In my workshops, I always set aside time for consulting with participants on any situation they choose. In a recent Problem Solving Leadership workshop, I spent some of this time with Celia, a programmer working as a consultant/contractor. Because she questioned some of the company's business practices, Celia was deeply troubled by the implications of her latest contract offer. "What they want me to do for them will affect the lives of thousands or millions of people," she told me.
"That's not unusual," I said. "It's the nature of networked information systems."
"But my programming is invisible to them, and most of their customers won't know what's being done to them by the system–and that it's being done by me. That's too much power for me," she complained. "What can I do about it?"
Celia wasn't willing to accept those meaningless standard explanations: “That’s the way the computer must do it,” or the even more insidious, “That’s the way things are.”

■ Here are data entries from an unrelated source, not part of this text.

Pathway: Carbon fixation pathways in prokaryotes - Maribacter sp. HTCC2170
KEGG pathway fbc00720
Organism: Maribacter sp. HTCC2170 (Prokaryotes > Bacteria > Bacteroidota > Maribacter)
Class: Metabolism > Energy metabolism

Phosphate acetyltransferase-acetate kinase pathway, acetyl-CoA => acetate (module M00579, complete in this genome)
1. Acetyl-CoA <=> Acetyl phosphate. Acetyl-CoA + Orthophosphate <=> CoA + Acetyl phosphate (R00230, EC 2.3.1.8). Catalysed by phosphate acetyltransferase: FB2170_00385.
2. Acetyl phosphate <=> Acetate. ATP + Acetate <=> ADP + Acetyl phosphate (R00315, EC 2.7.2.1). Catalysed by acetate kinase: FB2170_00380.

Reductive citrate cycle (Arnon-Buchanan cycle) (module M00173, partly present)
1. Acetyl-CoA => Pyruvate. 2 Reduced ferredoxin + Acetyl-CoA + CO2 + 2 H+ <=> 2 Oxidized ferredoxin + Pyruvate + CoA (R01196, EC 1.2.7.1, 1.2.7.11). Catalysed by 2-oxoglutarate/2-oxoacid ferredoxin oxidoreductase subunit alpha: FB2170_07974; 2-oxoglutarate/2-oxoacid ferredoxin oxidoreductase subunit beta: FB2170_07969; pyruvate-ferredoxin/flavodoxin oxidoreductase: FB2170_07984. Alternatively: Pyruvate + CoA + Oxidized flavodoxin <=> Acetyl-CoA + CO2 + Reduced flavodoxin (R10866, EC 1.2.8.1). Catalysed by pyruvate-ferredoxin/flavodoxin oxidoreductase: FB2170_07984.
2. Pyruvate => Phosphoenolpyruvate. ATP + Pyruvate + Orthophosphate <=> AMP + Phosphoenolpyruvate + Diphosphate (R00206, EC 2.7.9.1). Catalysed by pyruvate, orthophosphate dikinase: FB2170_10126.
3. Phosphoenolpyruvate => Oxaloacetate. Orthophosphate + Oxaloacetate <=> H2O + Phosphoenolpyruvate + CO2 (R00345, EC 4.1.1.31). Catalysed by phosphoenolpyruvate carboxylase: FB2170_16331.
Alternative to steps 2-3: Pyruvate => Oxaloacetate. ATP + Pyruvate + HCO3- <=> ADP + Orthophosphate + Oxaloacetate (R00344, EC 6.4.1.1). Catalysed by pyruvate carboxylase subunit A: FB2170_09711.
4. Oxaloacetate => (S)-Malate. (S)-Malate + NAD+ <=> Oxaloacetate + NADH + H+ (R00342, EC 1.1.1.37). Catalysed by malate dehydrogenase: FB2170_01791.
5. (S)-Malate <=> Fumarate. (S)-Malate <=> Fumarate + H2O (R01082, EC 4.2.1.2). Catalysed by fumarate hydratase, class II: FB2170_12786.
6. Fumarate <=> Succinate. Quinone + Succinate <=> Hydroquinone + Fumarate (R02164, EC 1.3.5.1). Catalysed by succinate dehydrogenase flavoprotein subunit: FB2170_05405; succinate dehydrogenase iron-sulfur subunit: FB2170_05410; succinate dehydrogenase cytochrome b subunit: FB2170_05400.
7. Succinate => Succinyl-CoA. ATP + Succinate + CoA <=> ADP + Orthophosphate + Succinyl-CoA (R00405, EC 6.2.1.5). Catalysed by succinyl-CoA synthetase alpha subunit: FB2170_10896; succinyl-CoA synthetase beta subunit: FB2170_00940.
8. Succinyl-CoA => 2-Oxoglutarate. 2 Reduced ferredoxin + Succinyl-CoA + CO2 + 2 H+ <=> 2 Oxidized ferredoxin + 2-Oxoglutarate + CoA (R01197, EC 1.2.7.11, 1.2.7.3). Catalysed by 2-oxoglutarate/2-oxoacid ferredoxin oxidoreductase subunit alpha: FB2170_07974; 2-oxoglutarate/2-oxoacid ferredoxin oxidoreductase subunit beta: FB2170_07969.
9. 2-Oxoglutarate => Isocitrate. Isocitrate + NADP+ <=> 2-Oxoglutarate + CO2 + NADPH + H+ (R00267, EC 1.1.1.42). Catalysed by isocitrate dehydrogenase: FB2170_13543.
10. Isocitrate => cis-Aconitate. Isocitrate <=> cis-Aconitate + H2O (R01900, EC 4.2.1.3). Catalysed by aconitate hydratase A / 2-methylisocitrate dehydratase: FB2170_00500.
11. cis-Aconitate => Citrate. Citrate <=> cis-Aconitate + H2O (R01325, EC 4.2.1.3). Catalysed by aconitate hydratase A / 2-methylisocitrate dehydratase: FB2170_00500.
12. Citrate => (3S)-Citryl-CoA. Reaction R01322. No gene of this genome is placed on this step.
13. (3S)-Citryl-CoA => Oxaloacetate + Acetyl-CoA. Reaction R00354. No gene of this genome is placed on this step.

Further reactions
Acetyl-CoA => Malonyl-CoA. ATP + Acetyl-CoA + HCO3- <=> ADP + Orthophosphate + Malonyl-CoA (R00742, EC 6.4.1.2). Catalysed by acetyl-CoA carboxylase, biotin carboxylase subunit: FB2170_06280; acetyl-CoA carboxylase carboxyl transferase subunit alpha: FB2170_00050; acetyl-CoA carboxylase carboxyl transferase subunit beta: FB2170_16796; acetyl-CoA carboxylase biotin carboxyl carrier protein: FB2170_06275.
(S)-Methylmalonyl-CoA => (R)-Methylmalonyl-CoA. (R)-Methylmalonyl-CoA <=> (S)-Methylmalonyl-CoA (R02765, EC 5.1.99.1). Catalysed by methylmalonyl-CoA/ethylmalonyl-CoA epimerase: FB2170_09651.
(R)-Methylmalonyl-CoA <=> Succinyl-CoA (R00833, EC 5.4.99.2). Catalysed by methylmalonyl-CoA mutase: FB2170_09636, FB2170_09681, FB2170_09686.
Acetoacetyl-CoA => Acetyl-CoA. 2 Acetyl-CoA <=> CoA + Acetoacetyl-CoA (R00238, EC 2.3.1.9). Catalysed by acetyl-CoA C-acetyltransferase: FB2170_15078.
10-Formyltetrahydrofolate => 5,10-Methenyltetrahydrofolate. 5,10-Methenyltetrahydrofolate + H2O <=> 10-Formyltetrahydrofolate + H+ (R01655, EC 3.5.4.9). Catalysed by methylenetetrahydrofolate dehydrogenase (NADP+) / methenyltetrahydrofolate cyclohydrolase: FB2170_02300.
5,10-Methenyltetrahydrofolate => 5,10-Methylenetetrahydrofolate. 5,10-Methylenetetrahydrofolate + NADP+ <=> 5,10-Methenyltetrahydrofolate + NADPH (R01220, EC 1.5.1.5). Catalysed by methylenetetrahydrofolate dehydrogenase (NADP+) / methenyltetrahydrofolate cyclohydrolase: FB2170_02300.
5,10-Methylenetetrahydrofolate => 5-Methyltetrahydrofolate. 5-Methyltetrahydrofolate + NAD+ <=> 5,10-Methylenetetrahydrofolate + NADH + H+ (R07168, EC 1.5.1.54). Catalysed by methylenetetrahydrofolate reductase (NADH): FB2170_17126.
Acetate => Acetyl-CoA. ATP + Acetate + CoA <=> AMP + Diphosphate + Acetyl-CoA (R00235, EC 6.2.1.1). Catalysed by acetyl-CoA synthetase: FB2170_09726.

Modules complete in this genome
Phosphate acetyltransferase-acetate kinase pathway, acetyl-CoA => acetate (M00579)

I reminded her that some consultants in her situation salve their conscience by sabotaging their client's information systems in small ways. In many cases, it’s difficult to tell whether this is an conscious or unconscious reaction to their client's questionable practices. I've seen cases where I didn't doubt the subversion was conscious, but Celia wasn't interested in sabotage. "It's not in my nature," she said.

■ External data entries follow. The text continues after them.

- H+ + L-Lactaldehyde + NADH ⇌ (S)-Propane-1,2-diol + NAD+ in the cytosol. Lacaldehyde reductase (S-propane-1,2-diol forming) (EC 1.1.1.77), encoded by WP_093454621.1.
- H+ + NADH + 2-Dehydro-D-gluconate → D-Gluconate + NAD+ in the cytosol. 2-dehydro-D-gluconate reductase (NADH), encoded by WP_093452867.1.
- 5-Dehydro-D-gluconate + H+ + NADPH ⇌ D-Gluconate + NADP+ in the cytosol. 5-dehydro-D-gluconate reductase (EC 1.1.1.69), encoded by WP_093449791.1 or WP_093449835.1.
- H+ + NADPH + 2-Dehydro-D-gluconate → D-Gluconate + NADP+ in the cytosol. 2-dehydro-D-gluconate reductase (NADPH) (EC 1.1.1.215), encoded by WP_093452867.1.
- H2O + 2-Hydroxyhepta-2-4-dienedioate → 2,4-Dihydroxyhept-2-enedioate in the cytosol. 2hh24dd hydratase, encoded by WP_093454630.1.
- 2,4-Dihydroxyhept-2-enedioate → Pyruvate + Succinic semialdehyde in the cytosol. 2,4-dihydroxyhept-2-ene-1,7-dioic acid aldolase (EC 4.1.2.52), encoded by WP_093454627.1.
- Methylisocitrate ⇌ Pyruvate + Succinate in the cytosol. Methylisocitrate lyase (EC 4.1.3.30), encoded by WP_093454472.1.
- 3-hydroxycinnamic acid + H+ + NADH + O2 → 2,3-dihydroxicinnamic acid + H2O + NAD+ in the cytosol. 3-hydroxycinnamate hydroxylase (EC 1.14.13.127), encoded by WP_093447776.1 or WP_093450811.1.
- 2,3-dihydroxicinnamic acid + O2 → H+ + 2-hydroxy-6-ketononatrienedioate in the cytosol. 2,3-dihydroxycinnamate 1,2-dioxygenase (EC 1.13.11.16), no gene assigned.
- H2O + 2-hydroxy-6-ketononatrienedioate → Fumarate + H+ + 2-Oxopent-4-enoate in the cytosol. 2-hydroxy-6-ketononotrienedioate hydrolase (EC 3.7.1.14), encoded by WP_093448017.1 or WP_093448290.1 or WP_093454657.1.
- H2O + 2-Oxopent-4-enoate → 4-Hydroxy-2-oxopentanoate in the cytosol. 2-oxopent-4-enoate hydratase (EC 4.2.1.80), encoded by WP_093454630.1 or WP_093454865.1.
- 4-Hydroxy-2-oxopentanoate → Acetaldehyde + Pyruvate in the cytosol. 4-hydroxy-2-oxopentanoate aldolase (EC 4.1.3.39), no gene assigned.
- Acetaldehyde + H2O + NAD+ → Acetate + 2 H+ + NADH in the cytosol. Aldehyde dehydrogenase (acetaldehyde, NAD) (EC 1.2.1.5), encoded by WP_093448856.1 or WP_093450723.1 or WP_093452628.1 or WP_093454540.1 or WP_093454851.1.
- Acetaldehyde + H2O + NADP+ → Acetate + 2 H+ + NADPH in the cytosol. Aldehyde dehydrogenase (acetaldehyde, NADP) (EC 1.2.1.5), encoded by WP_093450723.1.
- D-Ribulose 5-phosphate ⇌ D-Arabinose 5-phosphate in the cytosol. Arabinose-5-phosphate isomerase (EC 5.3.1.13), encoded by HF934_RS00075 [WP_093448576_1].
- N-Acetylneuraminate → N-Acetyl-D-mannosamine + Pyruvate in the cytosol. N-Acetylneuraminate lyase (EC 4.1.3.3), no gene assigned.
- D-Glyceraldehyde + H+ + NADH ⇌ Glycerol + NAD+ in the cytosol. Alcohol dehydrogenase (glycerol) (EC 1.1.1.72), encoded by WP_093449958.1 or WP_093450785.1 or WP_093455001.1.
- ATP + Glycerol → ADP + Glycerol 3-phosphate + H+ in the cytosol. Glycerol kinase (EC 2.7.1.30), encoded by WP_093448385.1.
- Glycerol 3-phosphate + NADP+ ⇌ Dihydroxyacetone phosphate + H+ + NADPH in the cytosol. Glycerol-3-phosphate dehydrogenase (NADP) (EC 1.1.1.94), encoded by WP_093448905.1.
- NAD+ + Butanol ⇌ Butanal + H+ + NADH in the cytosol. Alcohol dehydrogenase (butanol) (EC 1.1.1, 1.1.1.-), encoded by WP_093450785.1.
- Butanal + H2O + NAD+ → Butyrate (n-C4:0) + 2 H+ + NADH in the cytosol. Aldehyde dehydrogenase (butanal, NAD), encoded by WP_093454851.1.
- Acetyl-CoA + Butyrate (n-C4:0) → Acetate + Butanoyl-CoA in the cytosol. Acetyl-CoA:butyrate-CoA transferase (EC 2.8.3.8), encoded by WP_093446740.1 and HF934_RS07675 [WP_093451926_1].
- H2O + NAD+ + Phenylacetaldehyde ⇌ 2 H+ + NADH + Phenylacetic acid in the cytosol. Aldehyde dehydrogenase (phenylacetaldehyde, NAD) (EC 1.2.1.5), encoded by WP_093452148.1 or WP_093454540.1.
- ATP + CoA + Phenylacetic acid → AMP + Phenylacetyl-CoA + Diphosphate in the cytosol. Phenylacetate-CoA ligase (EC 6.2.1.30), encoded by WP_093445826.1 or WP_093448884.1.
- H+ + NADPH + O2 + Phenylacetyl-CoA → H2O + NADP+ + Ring 1,2-epoxyphenylacetyl-CoA in the cytosol. Ring 1,2-phenylacetyl-CoA epoxidase (NADPH), encoded by WP_093447162.1 and WP_093448870.1 and WP_093448873.1 and WP_093448877.1 and paaA [WP_093448881_1].
- Ring 1,2-epoxyphenylacetyl-CoA ⇌ 2-oxepin-2(3H)-ylideneacetyl-CoA in the cytosol. Ring 1,2-epoxyphenylacetyl-CoA isomerase (oxepin-CoA forming), encoded by WP_093448072.1.
- 2-oxepin-2(3H)-ylideneacetyl-CoA + 2 H2O + NADP+ → 3-oxo-5,6-dehydrosuberyl-CoA + 2 H+ + NADPH in the cytosol. Oxepin-CoA hydrolase/ 3-oxo-5,6-dehydrosuberyl-CoA semialdehyde dehydrogenase (NADP+), encoded by WP_093448863.1.
J4G43_018555: sugar-binding protein [K10546]
J4G43_018565: sugar ABC transporter permease [K10547]
J4G43_018560: sugar ABC transporter ATP-binding protein [K10548; EC 7.5.2.-]
J4G43_035275: MlaD family protein [K02067]
J4G43_036360: ABC-type transport auxiliary lipoprotein family protein [K02067]
J4G43_051215: MlaD family protein [K02067]
J4G43_035285: ABC transporter permease [K02066]
J4G43_036370: ABC transporter permease [K02066]
J4G43_035280: ABC transporter ATP-binding protein [K02065]
J4G43_036365: ABC transporter ATP-binding protein [K02065]
J4G43_036765: BMP family ABC transporter substrate-binding protein [K07335]
J4G43_036820: BMP family ABC transporter substrate-binding protein [K07335]
J4G43_036770: ABC transporter permease [K23535]
J4G43_036810: ABC transporter permease [K23535]
J4G43_036815: ABC transporter permease [K23536]
J4G43_036805: ABC transporter ATP-binding protein [K23537]
J4G43_029215: ABC transporter substrate-binding protein [K17315]
J4G43_029220: sugar ABC transporter permease [K17316]
J4G43_029225: carbohydrate ABC transporter permease [K17317]
J4G43_004025: sugar-binding protein [K10439]
J4G43_019055: sugar ABC transporter substrate-binding protein [K10439]
J4G43_019125: ABC transporter substrate-binding protein [K10439]
J4G43_029500: sugar ABC transporter substrate-binding protein [K10439]
J4G43_034580: substrate-binding domain-containing protein [K10439]
J4G43_047615: sugar ABC transporter substrate-binding protein [K10439]
J4G43_004020: ABC transporter permease [K10440]
J4G43_019060: ABC transporter permease [K10440]
J4G43_019065: ABC transporter permease [K10440]
J4G43_019120: ribose ABC transporter permease [K10440]
J4G43_029510: ABC transporter permease [K10440]
J4G43_047620: SMP-30/gluconolactonase/LRE family protein [K10440]
J4G43_019070: sugar ABC transporter ATP-binding protein [K10441; EC 7.5.2.7]
J4G43_019115: sugar ABC transporter ATP-binding protein [K10441; EC 7.5.2.7]
J4G43_029505: sugar ABC transporter ATP-binding protein [K10441; EC 7.5.2.7]
J4G43_034595: sugar ABC transporter ATP-binding protein [K10441; EC 7.5.2.7]
J4G43_018515: ABC transporter substrate-binding protein [K23508]
J4G43_018525: ABC transporter permease [K23509]
yjfF (J4G43_018530): sugar ABC transporter permease YjfF [K23509]
J4G43_018520: sugar ABC transporter ATP-binding protein [K10820; EC 7.5.2.9]
J4G43_013405: ABC transporter substrate-binding protein [K17321]
J4G43_013390: sugar ABC transporter permease [K17322]
J4G43_013395: carbohydrate ABC transporter permease [K17323]
J4G43_013380: ABC transporter ATP-binding protein [K17324]
J4G43_013385: ABC transporter ATP-binding protein [K17325]
ugpB (J4G43_000555): sn-glycerol-3-phosphate ABC transporter substrate-binding protein UgpB [K05813]
J4G43_023525: extracellular solute-binding protein [K05813]
ugpB (J4G43_050910): sn-glycerol-3-phosphate ABC transporter substrate-binding protein UgpB [K05813]
ugpA (J4G43_000560): sn-glycerol-3-phosphate ABC transporter permease UgpA [K05814]
J4G43_023535: sugar ABC transporter permease [K05814]
ugpE (J4G43_000565): sn-glycerol-3-phosphate ABC transporter permease UgpE [K05815]
J4G43_023530: carbohydrate ABC transporter permease [K05815]
J4G43_000570: sn-glycerol-3-phosphate import ATP-binding protein UgpC [K05816; EC 7.6.2.10]
pstS (J4G43_003840): phosphate ABC transporter substrate-binding protein PstS [K02040]
pstS (J4G43_037185): phosphate ABC transporter substrate-binding protein PstS [K02040]
pstC (J4G43_003845): phosphate ABC transporter permease subunit PstC [K02037]
pstA (J4G43_003850): phosphate ABC transporter permease PstA [K02038]
pstB (J4G43_003855): phosphate ABC transporter ATP-binding protein PstB [K02036; EC 7.3.2.1]
phnD (J4G43_004640): phosphonate ABC transporter substrate-binding protein [K02044]
phnE (J4G43_004645): phosphonate ABC transporter, permease protein PhnE [K02042]
phnE (J4G43_004650): phosphonate ABC transporter, permease protein PhnE [K02042]
phnC (J4G43_004635): phosphonate ABC transporter ATP-binding protein [K02041; EC 7.3.2.2]
J4G43_041980: amino acid ABC transporter ATP-binding protein [K10038; EC 7.4.2.1]
J4G43_007910: amino acid ABC transporter substrate-binding protein [K10001]
J4G43_021265: amino acid ABC transporter substrate-binding protein [K10001]
J4G43_007920: ABC transporter permease subunit [K10002]
J4G43_022050: amino acid ABC transporter permease [K10002]
J4G43_007915: amino acid ABC transporter permease [K10003]
J4G43_022055: amino acid ABC transporter permease [K10003]
J4G43_007925: amino acid ABC transporter ATP-binding protein [K10004; EC 7.4.2.1]
J4G43_022045: amino acid ABC transporter ATP-binding protein [K10004; EC 7.4.2.1]
J4G43_016650: amino acid ABC transporter substrate-binding protein [K09969]
J4G43_025950: amino acid ABC transporter substrate-binding protein [K09969]
J4G43_050960: amino acid ABC transporter substrate-binding protein [K09969]
J4G43_016665: ABC transporter permease subunit [K09970]
J4G43_025955: ABC transporter permease subunit [K09970]
J4G43_025960: amino acid ABC transporter permease [K09971]
J4G43_025965: amino acid ABC transporter ATP-binding protein [K09972; EC 7.4.2.1]
J4G43_002820: ABC transporter substrate-binding protein [K01999]
J4G43_006840: ABC transporter substrate-binding protein [K01999]
J4G43_007755: ABC transporter substrate-binding protein [K01999]
J4G43_011780: branched-chain amino acid ABC transporter substrate-binding protein [K01999]
J4G43_011805: ABC transporter substrate-binding protein [K01999]
J4G43_011860: ABC transporter substrate-binding protein [K01999]
J4G43_012660: ABC transporter substrate-binding protein [K01999]
J4G43_016730: ABC transporter substrate-binding protein [K01999]
J4G43_016970: ABC transporter substrate-binding protein [K01999]
J4G43_017055: ABC transporter substrate-binding protein [K01999]
J4G43_018430: ABC transporter substrate-binding protein [K01999]
J4G43_019235: ABC transporter substrate-binding protein [K01999]
J4G43_019240: ABC transporter substrate-binding protein [K01999]
J4G43_019465: ABC transporter substrate-binding protein [K01999]
J4G43_019560: ABC transporter substrate-binding protein [K01999]
J4G43_019580: ABC transporter substrate-binding protein [K01999]
J4G43_020155: ABC transporter substrate-binding protein [K01999]
J4G43_020185: ABC transporter substrate-binding protein [K01999]
J4G43_021115: ABC transporter substrate-binding protein [K01999]
J4G43_021740: ABC transporter substrate-binding protein [K01999]
J4G43_022850: ABC transporter substrate-binding protein [K01999]
J4G43_022920: ABC transporter substrate-binding protein [K01999]
J4G43_024785: ABC transporter substrate-binding protein [K01999]
J4G43_026620: ABC transporter substrate-binding protein [K01999]
J4G43_033805: ABC transporter substrate-binding protein [K01999]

I then explained that at least she wasn't alone. Many consultants have complained to me that their current assignment holds no meaning. They don’t know what is being done with their work, or they do know and don’t approve. Their response is to stay on the job, draw the fee, and badmouth their client at every safe opportunity. Again, Celia said this wasn't her way.
I know lots of consultants like Celia, consultants who feel an enormous responsibility to the people whose lives will be impacted by their work. These people ask me, as did Celia, "If I don’t believe in what my client is doing, or I don’t understand it, then why should I be I working there? To draw a fat fee? If so, what does that make me?"
I offered Celia a set of principles I've always used when taking a new assignment, principles that have kept me out of certain kinds of troubles for many years:
1. I will not work for an organization whose goals are not consonant with my own beliefs.
2. I will not work on projects whose goals I do not understand, or cannot agree with.
3. Before becoming part of a project, I will first obtain agreement on what percentage of my time I can (and must) spend on continuing professional development, and what resources will be provided me for that purpose.
4. I will not work under measurement schemes that pit one person’s performance against another’s. Rather, I will cooperate totally to help others in the project achieve their full potential, as I expect them to help me do.
5. I will not accept work without understanding what is to be done, and why, nor will I pass work to others without their similar understanding.
6. All my work will always be open and available for critical comments (circumscribed, as appropriate, by real security considerations); and I will always stand ready to review the work of others in exchange for them returning the reviewing service to me on my work.
7. As long as the above conditions are met, I will devote myself in the utmost to achieving the goals of my project and the organization that has retained my services.
Sometimes, a manager trying to hire me is outraged at one of these conditions. That's unfortunate, but it's a sure indication of trouble later, if I make the mistake of accepting that assignment.
Over the years, I’ve found that consultants who ask these questions and set those conditions don’t wind up in assignments that make them miserable. Sometimes, when they ask them honestly, they leave their present position for somewhere else that makes them happier, even at a lower fee.